During the past week, the Maine Emergency Management Agency issued two safety tips, each involving carbon monoxide detectors.
As colder weather sets in, Maine emergency management officials want consumers to be sure they have an early warning system in case of a buildup of carbon monoxide. Any heating appliance can release carbon monoxide. If it reaches dangerous levels, our human senses will not detect this colorless, odorless and tasteless gas.
Placement of the detectors is key. They should be in a central location outside each sleeping area of your home. If bedrooms are widely spaced, each area should have a carbon monoxide detector.
The agency also urges prompt action when the detectors sound an alarm. Maine Emergency Management Agency advises getting quickly to a place where there’s plenty of fresh air — probably outdoors — and staying there until emergency personnel say it’s safe to return.
Having emergency phone numbers near the phone also is critical, in case someone in your home is in trouble.
False alarms used to be common in older carbon monoxide detectors. As technology has improved, they’ve become less of a problem. It’s important to know what different sounds from a detector mean. Short beeps at regular intervals might indicate it’s time to replace the battery instead of a carbon monoxide problem. Periodic beeping might also indicate the detector is coming to the end of its useful life.
Many detectors contain an electrochemical cell that reacts when carbon monoxide is present. The chemical can degrade over time, making the detector less reliable. That’s why Underwriters Laboratories set a national standard that requires manufacturers to build in a system to alert consumers when a detector gets to the point where it can no longer detect harmful levels of carbon monoxide.
At the end of its useful life, the detector will chirp or make another sound to alert the consumer it’s time to buy a replacement. That also is a feature of smoke and heat detectors, which also are a must for staying safe.
Jake Johnson of the Bangor Fire Department says those types of detectors should also be replaced regularly; he says it’s good practice to buy new ones every 10 years.
Pushing the “test” button will sound an alarm showing that the detector has power and that the alarm works. Johnson says that sound does not necessarily mean the sensor is still reliable.
Some fire departments have smoke detectors available for people who cannot afford them.

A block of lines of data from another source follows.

spermidine hydroxycinnamic acid conjugates biosynthesis

Organism: Rosa multiflora
Source: RmultifloraCyc enzyme list, placed on PMN pathways by enzyme name (computationally predicted pathway/genome database)

Identifier: PWY-6442
Synonyms: spermidine phenylpropanoid conjugates biosynthesis; polyamine conjugates biosynthesis
Pathway class: Nitrogen-Containing Secondary Compound Biosynthesis
Evidence in the reference record: experimental
References: PMID 19077165, 19762055

Summary (from the reference record of this pathway):
Polyamine hydroxycinnamic acid conjugates (polyamine phenylpropanoid conjugates) belong to the larger group of hydroxycinnamic acid amides. Polyamine conjugates have been identified in flowers of many plant species. Their exact role has not been proved. They may offer pollen grains protection against environmental stresses such as UV irradiation as well as pathogen attack. The accumulation of polyamine conjugates in pollen has also been associated with fertility. Dihydroxyferuloyl-sinapoyl spermidine is the predominant polyamine conjugate found in Arabidopsis flowers buds [PMID 19077165]. The biosynthetic pathway leading to this spermidine conjugate has only been proposed recently. Biochemical and genetic data demonstrated the involvement of a spermidine hydroxycinnamoyl transferase (SHT), an O-methyltransferase (TSM1), and a cytochrome P450 monooxygenase (CYP98A8). Similar gene expression profiles were found for SHT, TSM1 and CYP98A8.

Reactions in order:
1. 3 (E)-4-coumaroyl-CoA + spermidine => 3 H+ + tricoumaroyl spermidine + 3 coenzyme A (EC 2.3.1.M34; RXN-11257)
   enzyme: spermidine:4-coumaroyl-CoA N-acyltransferase, encoded by RMU_SC0025548.1_G000002
2. tricoumaroyl spermidine + 3 reduced two electron carrier + 3 dioxygen => tricaffeoyl spermidine + 3 oxidized electron carrier + 3 H2O (EC 1.14.99; RXN-11260)
   no enzyme is linked to this step in the database
3. 3 (E)-caffeoyl-CoA + spermidine => 3 H+ + 3 coenzyme A + tricaffeoyl spermidine (EC 2.3.1.M34; RXN-11258)
   enzyme: spermidine:caffeoyl-CoA N-acyltransferase, encoded by RMU_SC0025548.1_G000002
4. 3 S-adenosyl-L-methionine + tricaffeoyl spermidine => 3 H+ + triferuloyl spermidine + 3 S-adenosyl-L-homocysteine (EC 2.1.1; RXN-11261)
   no enzyme is linked to this step in the database
   follows step 2
5. 3 feruloyl-CoA + spermidine => 3 H+ + 3 coenzyme A + triferuloyl spermidine (EC 2.3.1.M34; RXN-11259)
   enzyme: spermidine:feruloyl-CoA N-acyltransferase, encoded by RMU_SC0025548.1_G000002
6. triferuloyl spermidine + 3 dioxygen + 3 reduced two electron carrier => trihydroxyferuloyl spermidine + 3 H2O + 3 oxidized electron carrier (EC 1.14.99; RXN-11262)
   no enzyme is linked to this step in the database
   follows step 4
7. S-adenosyl-L-methionine + trihydroxyferuloyl spermidine => H+ + dihydroxyferuloyl-sinapoyl spermidine + S-adenosyl-L-homocysteine (EC 2.1.1; RXN-11263)
   no enzyme is linked to this step in the database

Genes (1): RMU_SC0025548.1_G000002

Jake Johnson says department members are more than willing to install them.
“We want to make sure if we’re giving these things out that they’re in the right place and that they work,” he said.
The Consumer Product Safety Commission has a lot of information about carbon monoxide at cpsc.gov/Safety-Education/Safety-Education-Centers/Carbon-Monoxide-Information-Center/Carbon-Monoxide-Questions-and-Answers-/.
If you have questions about either type of detector, call your local fire department.